The email correspondences between Ivan and Mia were elements of dialogue that drew me in and pieces I looked forward to that threaded in an eloquent literary voice while providing contextualization of what the characters were going through. I liked the play on language and the relationship both forge throughout these email exchanges. A theme emerged of what is lost in translation in meaning, but also looking outward with the physical movements of the characters, I could identify what was lost in translation between these characters too. One exchange stuck with me: “Something is missing in the last translation, as if I write with my heart and you translate with your head.

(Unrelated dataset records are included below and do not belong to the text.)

Modules complete in this genome
- Valine/isoleucine biosynthesis, pyruvate => valine / 2-oxobutanoate => isoleucine (M00019)
- Shikimate pathway, phosphoenolpyruvate + erythrose-4P => chorismate (M00022)
- Phenylalanine biosynthesis, chorismate => phenylpyruvate => phenylalanine (M00024)
- C10-C20 isoprenoid biosynthesis, non-plant eukaryotes (M00367)
- Histidine biosynthesis, PRPP => histidine (M00026)
- Glyoxylate cycle (M00012)
- Threonine biosynthesis, aspartate => homoserine => threonine (M00018)
- C5 isoprenoid biosynthesis, mevalonate pathway (M00095)
- Lycopene biosynthesis, geranylgeranyl-PP => lycopene (M00097)
- Leucine biosynthesis, 2-oxoisovalerate => 2-oxoisocaproate (M00432)
- Ergothioneine biosynthesis, fungi, histidine => ergothioneine (M01061)
- Ferricrocin biosynthesis, ornithine => ferricrocin (M01070)
- Neurosporaxanthin biosynthesis, fungi, lycopene => neurosporaxanthin (M01042)

Related pathways
- Glycolysis / Gluconeogenesis; Citrate cycle (TCA cycle); Pentose phosphate pathway; Ascorbate and aldarate metabolism; Cutin, suberine and wax biosynthesis; Steroid biosynthesis; Ubiquinone and other terpenoid-quinone biosynthesis; Arginine biosynthesis; Purine metabolism; Caffeine metabolism; Alanine, aspartate and glutamate metabolism; Aflatoxin biosynthesis; Glycine, serine and threonine metabolism; Monobactam biosynthesis; Cysteine and methionine metabolism; Valine, leucine and isoleucine degradation; Valine, leucine and isoleucine biosynthesis; Lysine biosynthesis; Penicillin and cephalosporin biosynthesis; Carbapenem biosynthesis; Histidine metabolism; Tryptophan metabolism; Phenylalanine, tyrosine and tryptophan biosynthesis; Phosphonate and phosphinate metabolism; Cyanoamino acid metabolism; Starch and sucrose metabolism; Glycerophospholipid metabolism; alpha-Linolenic acid metabolism; Glyoxylate and dicarboxylate metabolism; Butanoate metabolism; Riboflavin metabolism; Pantothenate and CoA biosynthesis; Porphyrin metabolism; Terpenoid backbone biosynthesis; Diterpenoid biosynthesis; Carotenoid biosynthesis; Sesquiterpenoid and triterpenoid biosynthesis; Biosynthesis of various plant secondary metabolites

I like my sentences to be waves that go on (and on), because they must be like my films, too much to contain in one breath, lava rolling from a volcanic eruption that takes everything in its path. I sense you removing all the rough edges and imperfections, which, to me, are the essence of how I approach cinema, the forces that bring it to life. My sentences need to breathe more, they are shaped to death. I'm sorry but it reads like an instruction manual.” I pictured with this analogy of the brevity of sentences and the want for our spirit to flow freely like waves, we cannot contain ourselves perfectly, even within the rules forced down on us from our own lives.

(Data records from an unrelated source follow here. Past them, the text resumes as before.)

Inositol phosphate metabolism in Acinetobacter baumannii OIFC098
Subsystem of AGORA2 Acinetobacter baumannii OIFC098, a genome-scale metabolic model of Acinetobacter baumannii OIFC098, version 2.01. It holds 3 reactions and 1 gene.

reaction | equation | compartment | EC | gene rule | PMID
MI1PP: Myo-Inositol 1-Phosphatase | H2O + 1D-myo-inositol 1-phosphate(2-) => myo-inositol + phosphate | cytosol | 3.1.3.25 | ACIN5098_RS08085 | -
MI3PP: Myo-Inositol 3-Phosphatase | H2O + 1D-myo-inositol 3-phosphate(2-) => myo-inositol + phosphate | cytosol | 3.1.3.25 | ACIN5098_RS08085 | -
MI4PP: Myo-Inositol 4-Phosphatase | H2O + 1D-myo-inositol 4-phosphate(2-) => myo-inositol + phosphate | cytosol | 3.1.3.25 | ACIN5098_RS08085 | -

Mia is the one too, within these email segments who explicitly reveals the mechanisms of what she has observed of Ivan’s parents and their current living situation. “I think of this strange family I recently met, an old man obsessed with his own past, desperate to find meaning in it, to not forget, carrying his vanity and fear in equal measure, the weight of it pulling his shoulders forward…[t]he old woman, her memory almost gone, yet still sharp, seeing places the rest of us cannot. Her mind wrestles with the desire to forget, the need to remember. So eager to please and not bother, a silent woman all her life who is finding her voice and has no one to listen. And their son, because how else could I describe him? A man, yes, but a son first. So dedicated to his parents like a small boy who wants to please them….”  She is the one who articulates that Horace is the one who takes up space, Aida is carefully suffering within the rules of the family who are crafting the flow of her being into shorter, digestible sentences. Ivan is a devoted son, despite the reader knowing what he really feels, the breadth of these character arcs climb to climax, something’s got to give.

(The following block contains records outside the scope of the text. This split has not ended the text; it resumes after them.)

Path2Models BMID000000141791: Ether lipid metabolism
Organism: Burkholderia ambifaria (strain ATCC BAA-244 / AMMD)
2 reactions and 7 genes.
The model assigns no subsystems; reactions are grouped by the KEGG pathway of their KEGG reaction. Arrows are two-way because the pipeline did not curate directions.

1. Plasmenylethanolamine ethanolamine phosphohydrolase, EC 3.1.4.3
   H(+) + phosphoethanolamine + 1-O-(alk-1-enyl)-2-O-acylglycerol <=> 1-(alk-1-enyl)-2-acyl-sn-glycero-3-phosphoethanolamine + H2O  (intracellular)
   Genes: Bamb_1045 or Bamb_1278 or Bamb_3003 or Bamb_3198 or Bamb_3755 or Bamb_4858 or Bamb_5381

2. R07384, EC 2.7.8.1
   H(+) + 1-(alk-1-enyl)-2-acyl-sn-glycero-3-phosphoethanolamine + CMP <=> 1-O-(alk-1-enyl)-2-O-acylglycerol + CDP-ethanolamine(1-)  (intracellular)
   Genes: Bamb_1045 or Bamb_1278 or Bamb_3003 or Bamb_3198 or Bamb_3755 or Bamb_4858 or Bamb_5381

And the plot does start to give, unravelling quickly that will keep the reader turning pages. I won’t give anything away, but the parallel between Mia’s positioning within Tunisia during the events of the Arab Spring and the events for Ivan with his parents creates an interesting dynamic. The domestic and globally charged political tensions establish an interesting foil that ends the novel. I wanted more, to journey alongside Ivan, yet again in the spaces between words, with those flowing spirit-filled sentences, between the movements amongst characters that words can’t convey.

Thank you to Mark Foss, 8th House Publishing and River Street Writing for the complimentary copy in exchange for an honest review!